Давайте сделаем живую, радостную, зажигательную, глубокую, трудную и светлую страницу памяти! 

Присылайте, пожалуйста, ваши слова и воспоминания – sb@1543.ru

 
 

 

 

Кирилл Волков - выпускник гуманитарного класса 29-ой параллели

 

  

 

 

 

 

 

 

Елена Всеволодовна Терещенко
       (учитель литературы и классный руководитель Кирилла):

 

Жестокое на потери лето…

Ушел Кирилл…

Когда-то, на заре нового тысячелетия, он появился в нашей школе – долговязый, вихрастый. Шёл набор в 8-ой гумкласс, было лето, Кирилл откуда-то взялся в июне, опоздав к общим экзаменам (в этих дисциплинарных моментах он всегда был творчески безалаберным) – и в одиночестве сел писать вступительное сочинение. Выбрал тему – строчку из стихотворения Мандельштама: «Но видит Бог, есть музыка над нами!» – и написал такое эссе, какого я, тогда впервые набиравшая гумкласс, больше никогда не читала от вчерашнего семиклассника. Оно было страстно и энциклопедически широко. Было ясно, что в класс поступает Талант. И с тех пор все, что навсегда связано для меня с Кириллом, – это музыка и стихи.

В школе – его потрясающие, вдумчивые литературные работы, остроумное и тонкое рифмоплетство к капустникам, «Битлз» под гитару, исполнение «арий» в наших школьных постановках, импровизации на фортепиано; позже – серьезная диссертация, свободное парение в литературных дискуссиях на телеканале «Культура», где он легко доказывал свои мысли, цитируя протопопа Аввакума и Иосифа Бродского. И всегда – удивительный восторг перед поэзией музыки и музыкой поэзии.

Вообще, Кирилл был высоким человеком. Высоким во всех смыслах: длинный, выше всех, его светлая голова всегда возвышалась над другими, легко и бережно на Последнем Звонке он нес на плече первоклассницу с колокольчиком – и всем было видно; он был человеком с высокой душой, никакая низменная грязь не приставала к нему, его все любили, потому что он любил всех, в нем даже в переходном возрасте совсем не было свойственной большинству подростков подозрительности к взрослым, отчужденности или враждебности – он был добр и открыт душой ко всем и совсем не умел злиться; и, наконец, он был высок духом: еще в школе поражало его чуткое и глубокое проникновение в миры серьезных поэтов и писателей, а, столкнувшись с болезнью, Кирилл всем нам преподал урок невероятной духовной высоты, мужества и света. Перед силой и светом этого человека хочется преклониться… и самой стать чуть лучше, мерить себя его высокой планкой.

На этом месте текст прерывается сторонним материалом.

Genes (512): ABCC8, ABCC9, ACACA, ACTR10, ADAMTS2, ADCY10, ADGRF3, AHDC1, ALK, AMBRA1, ANKRD7, ANO2, ANO3, APOB, ARHGAP15, ARHGAP21, ARHGAP25, ARHGAP28, ARHGEF1, ARID2, ARVCF, ASAP1, ASXL1, ASXL2, ASXL3, ATP10B, ATP2C2, ATRX, B3GNT5, BCL11A, BCOR, BFSP2, BPIFB2, BRCC3, BRINP3, BRSK2, C17orf78, C3, C6, C6orf15, C7, CACNA1E, CALCR, CAMTA2, CAPRIN2, CARD11, CASZ1, CATSPERE, CBL, CC2D1B, CC2D2A, CCDC170, CCDC175, CCDC39, CCDC83, CCIN, CCND2, CDC73, CDCA2, CDH24, CDH7, CDHR1, CDK17, CEP15, CEP63, CEP97, CER1, CFAP126, CFAP52, CGAS, CHRM4, CHRM5, CHRND, CHST15, CIART, CIITA, CILP, CLCN4, CLCNKB, CLIC5, CLN3, CLTC, CLTRN, CNBD1, COG7, COL11A1, COL20A1, COL4A5, COX7B2, CPAP, CPXM2, CRHR1, CSMD1, CSMD2, CSNK1A1, CSNK1A1L, CSNK2B, CST5, CTCF, CTCFL, CTTNBP2, CTTNBP2NL, CUX1, CXCR2, CYP4F3, CYP7B1, DCDC1, DEFB113, DEFB115, DELE1, DHRS12, DISP3, DKK4, DLX5, DMRT3, DNAH7, DNMT3A, DOCK2, DOP1A, DPEP2, DQX1, DTX2, EBF3, EDN3, EIF4A1, EIF4G3, EIPR1, ELF1, ELFN2, EPAS1, EPHA8, EPN2, ERBB4, ERCC6, ESYT3, ETNK1, EXO1, EYA2, EZH2, FAM135B, FAN1, FASTKD5, FAT1, FBXO39, FDCSP, FDXACB1, FFAR4, FGF12, FHAD1, FIBIN, FLCN, FLRT2, FMN2, FRRS1, FSTL4, FTCD, FTMT, G6PC1, GATAD2B, GATD1, GGA1, GLB1L2, GLB1L3, GLI2, GLRA1, GNAS, GNB1, GNL2, GPNMB, GPR155, GPR179, GPR18, GPR25, GRIK1, GRIK2, GRM1, GRM7, GSDMA, GSPT1, GSTA1, HASPIN, HDAC9, HEATR4, HECW2, HEG1, HGS, HIF1A, HK2, HNRNPL, HTR1A, HTR1D, HTR2A, HTR4, HTRA1, HUNK, HUWE1, HYDIN, HYOU1, IDE, IDH2, IGSF21, IL1R1, IP6K3, IPO13, IQGAP1, IQGAP2, ISLR, ITGAD, ITGAL, ITIH5, ITPKC, JAK2, JAK3, JARID2, JPH3, KANK1, KANK3, KANK4, KANSL1L, KAT8, KAZN, KCNC2, KCNG3, KCNH7, KCNJ12, KCTD4, KDM6A, KHDC3L, KIAA0753, KIF17, KIF25, KIF2B, KIF6, KLB, KRAS, KRT31, KRT39, KRTAP10-5, KRTAP19-1, KRTAP26-1, LAMA3, LCA5, LCT, LEMD3, LMBRD1, LMNTD2, LRIG3, LRIT2, LRP1, LRRC24, LRRC37A3, LSAMP, LUC7L2, MACF1, MAGEL2, MAGI1, MAN2C1, MAP3K14, MARF1, MBD4, MBNL2, MCOLN1, MCPH1, MEST, MID2, MIER2, MIER3, MPP4, MRAP2, MRPS18B, MTREX, MTUS1, MUC16, MUC5B, MUC7, MYB, MYBPC3, MYH1, MYLK, MYO15A, MYO16, MYO1H, MYO3B, MYO5B, MYOF, MYOM1, N4BP2, NACAD, NAV3, NDFIP2, NDUFB5, NDUFB9, NF1, NFATC1, NGLY1, NIBAN3, NLRC4, NLRP10, NLRP5, NOM1, NOS1, NRAS, NRCAM, NT5C3A, NTAN1, NTMT2, NTRK2, NXF1, OPHN1, OPTC, OR10A5, OR10Q1, OR10X1, OR1J1, OR2T8, OR51A7, OR51V1, OR52L1, OR7A10, OR8A1, OR8D2, OR8S1, OTOA, OVCH1, OVCH2, PABPC4, PALLD, PALM2AKAP2, PANX3, PARVG, PAX7, PCDHA11, PCDHGA5, PCDHGA7, PCDHGA8, PCDHGC3, PCNX2, PDCD11, PDE12, PDPR, PDZD8, PDZRN3, PHF6, PHLDB2, PIGM, PIK3C2G, PKHD1, PKHD1L1, PKP3, PLCZ1, PLD5, PLEC, PLEKHS1, PLIN4, PNPLA6, POLR2A, POLRMT, PPARGC1B, PPIL6, PPM1D, PRAMEF1, PRICKLE3, PRKAA1, PRM2, PRPF40A, PRR14L, PRRC2B, PRRX2, PSAPL1, PSG11, PTCH2, PTPRT, PTPRZ1, PVR, PXDN, RAB11FIP1, RB1CC1, RBM6, RGS4, RIF1, RIT1, RNH1, ROBO2, RP1L1, RPL3L, RUNX1, RUNX1T1, RXFP2, RYR2, SACK1B, SAMHD1, SCN1B, SCN5A, SDK2, SDR42E1, SDSL, SEMA6B, SETBP1, SF3B1, SGCZ, SGPL1, SGSM2, SH2B3, SH3TC1, SIK1, SIN3A, SIPA1L2, SLC10A5, SLC17A8, SLC22A15, SLC22A2, SLC35A4, SLC6A19, SLC9C1, SLCO2A1, SLCO3A1, SLIT3, SLITRK4, SLITRK6, SMC1A, SMOC2, SMUG1, SNRNP200, SPECC1, SPEF2, SPEN, SPIDR, SPINK5, SPOCK1, SPTA1, SPTBN1, SRSF2, STEAP2, STK31, STK33, SVIL, SYNE1, SYNE3, SYNJ1, SYNPO, SYT10, SYTL1, SYTL2, TAS1R2, TBC1D9B, TBCC, TBX20, TCF4, TCN1, TCP11, TECTA, TEKT1, TET2, TET3, TFIP11, TG, TIAM2, TMEM132D, TMEM212, TMEM87B, TMPRSS13, TMPRSS2, TNFSF13B, TOB2, TONSL, TOPAZ1, TP53, TP63, TRAPPC6B, TRIM51, TRIM7, TRIP10, TRO, TRPC4, TRPM7, TRPM8, TTC13, TTN, TXNDC15, U2AF1, U2AF2, UBE2G1, UBQLNL, UGCG, UGT2B4, UNC5A, UNC5D, USP36, VDR, VPS13D, VPS4B, WDFY4, WFS1, WNK1, XKRX, YJU2B, ZBTB8B, ZFPM1, ZFR2, ZGRF1, ZNF277, ZNF436, ZNF467, ZNF554, ZNF566, ZNF655, ZNF667, ZNF813, ZNF814, ZRSR2, ZSCAN12, ZSCAN5B
Column: ncomms10767-s2.xls-Feuille1-Unnamed_17
Caption: Supplementary Data 1List of the 680 somatic mutations validated by re-sequencing

Genes (10): ASXL1, CBL, GABRB1, NHLRC2, NRAS, PDS5A, RHBDL3, SRSF2, TET2, ZFP36L2
Column: ncomms10767-s4.xls-A_Hotspots-Gene_refGene
Caption: Supplementary Data 3Somatic variants identified in hotspot (N=46), promoter (N=147) and enhancer (N=37) regions of the genome

Genes (94): ACSBG2, ADGRL2, AGER, AMPD2, ANKRD50, ANO4, APOF, AQP2, ARHGAP27, ARK2N, ARLN, ARPP21, BIRC2, C3orf80, CBL, CCAR2, CD1C, CD3E, CDA, CEP164, CLIP4, CNEP1R1, CPNE1, CUEDC2, CXADR, DAZL, EHBP1, EIF2D, EYS, FAM107A, FAM193A, FARSA, FAT4, FOXA2, FUT9, GIN1, GLB1L2, GP6, GPR12, GRK1, GRM5, GTPBP1, GTSF1, H4C3, HNRNPA1L2, IFT140, INPP5F, ITGAM, KBTBD12, KHDC3L, KLK13, KNOP1, KRTAP6-2, LIN28B, LRRTM1, MACROD2, MAFG, MRPL33, MYOG, NCK2, NECAP1, NOL4, NPC1, NUP188, NUTM2F, ODAD1, OLFML2B, OPN3, PLCD1, PNPLA5, PRAMEF1, PTMA, RAP1GAP, RCC2, RCOR1, REPS1, RUFY4, RYR3, SATB1, SGK2, SHCBP1, SLC12A6, SLC5A9, SPRR2F, SYNE2, TLL1, TMCC1, TRIQK, USF3, VWDE, WFIKKN2, WNT5A, ZNF613, ZNF786
Column: ncomms10767-s4.xls-B_Mutations_in_Promoters-Promoter; ncomms10767-s4.xls-All-Supplementary_Data_file_3_Somatic_variants_identified_in_hotspot_N_46_promoter_N_147_and_enhancer_N_37_regions_of_the_genome
Caption: Supplementary Data 3Somatic variants identified in hotspot (N=46), promoter (N=147) and enhancer (N=37) regions of the genome

Genes (97): ACSBG2, AMPD2, ANKRD50, ANO4, APOF, AQP2, ARHGAP27, ARK2N, ARLN, BIRC2, C2, C3orf80, CCAR2, CD1C, CD3E, CDA, CDH23, CEP164, CNEP1R1, CORIN, CTNNA2, CXADR, DAZL, DOLK, EIF2D, EIF4A1, EML4, ENOX1, EYS, FAM193A, FARSA, FAT4, FOXA2, FOXF2, GALNTL6, GIN1, GLB1L2, GP6, GRID1, GRK1, GRM5, GTPBP1, GTSF1, H4C3, HNRNPA1L2, IFT74, IGSF11, INPP5F, IQCK, ITGAM, KBTBD12, KCNK1, KHDC3L, KLK13, KRTAP6-2, MACROD2, MRPL33, MYOG, NCK2, NECAP1, NEFL, NOL4, NPC1, NTM, ODAD1, OVOL1, PBX2, PLCD1, PLCE1, POU2AF3, PRAMEF1, PTMA, RAP1GAP, RBM12, RCOR1, REPS1, ROR1, RYR3, SGK2, SHCBP1, SLC12A6, SLC25A30, SLC5A9, SMAD1, SPRR2F, SRSF2, SYNE2, TLL1, TMCC1, TMEM266, TONSL, TRIQK, USF3, VGLL1, VWDE, ZNF613, ZNF786
Column: ncomms10767-s4.xls-B_Mutations_in_Promoters-Gene_refGene
Caption: Supplementary Data 3Somatic variants identified in hotspot (N=46), promoter (N=147) and enhancer (N=37) regions of the genome

Genes (119): ACSBG2, AMPD2, ANKRD50, ANO4, APOF, AQP2, ARHGAP27, ARK2N, ARLN, ASXL1, BIRC2, C2, C3orf80, CBL, CCAR2, CD1C, CD3E, CDA, CDH23, CEP164, CNEP1R1, CORIN, CTNNA2, CXADR, DAZL, DOCK10, DOLK, EIF2D, EIF4A1, EML4, ENOX1, EYS, FAM193A, FARSA, FAT4, FOXA2, FOXF2, GABRB1, GALNTL6, GIN1, GLB1L2, GP6, GRID1, GRK1, GRM5, GTPBP1, GTSF1, H4C3, HNRNPA1L2, IFT74, IGF1R, IGSF11, INPP5F, IQCK, ITGAM, KBTBD12, KCNK1, KHDC3L, KLHL29, KLK13, KRTAP6-2, MACROD2, MRPL33, MYOG, NCK2, NECAP1, NEFL, NHLRC2, NKIRAS1, NOL4, NPC1, NRAS, NTM, ODAD1, OVOL1, PAX5, PBX2, PDS5A, PLCD1, PLCE1, POU2AF3, PPCDC, PRAMEF1, PRKG1, PTMA, RAP1GAP, RBM12, RCOR1, REPS1, RHBDL3, RHEX, ROR1, ROR2, RYR3, SGK2, SHCBP1, SLC12A6, SLC25A30, SLC2A14, SLC5A9, SMAD1, SPRR2F, SRSF2, SYNE2, TBC1D10A, TET2, TLL1, TMCC1, TMEM266, TONSL, TRERF1, TRIQK, USF3, VGLL1, VPS13D, VWDE, ZFP36L2, ZNF613, ZNF786
Column: ncomms10767-s4.xls-All-Unnamed_24
Caption: Supplementary Data 3Somatic variants identified in hotspot (N=46), promoter (N=147) and enhancer (N=37) regions of the genome

Paper: PMC4770084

Кирилл, прости… Меня не было рядом в твоей борьбе. Но невероятно теплое чувство я испытывала, зная, что рядом с тобой и твоими родными наши ребята, школьные друзья – надежные, деловые, веселые, ответственные, шебутные… Я знаю, ты не умел обижаться. Твои sms-ки рокового 2013 года, хранящиеся у меня в телефоне, говорят об этом. Я видела твою борьбу со стороны. Была потрясена твоими текстами в интернете и замыслами, восхищалась твоим серьезным и взвешенным желанием помочь людям, столкнувшимся с болезнью, и просто близким друзьям, которые окружали тебя. Знаю, что, болея, ты приобрел и новых друзей. Все, что закладывалось в нашей общей школьной и классной жизни, взошло: умение понимать другого, быть ироничным к себе, получать удовольствие и радость от общения друг с другом, помогать делом и словом – короче, дружить.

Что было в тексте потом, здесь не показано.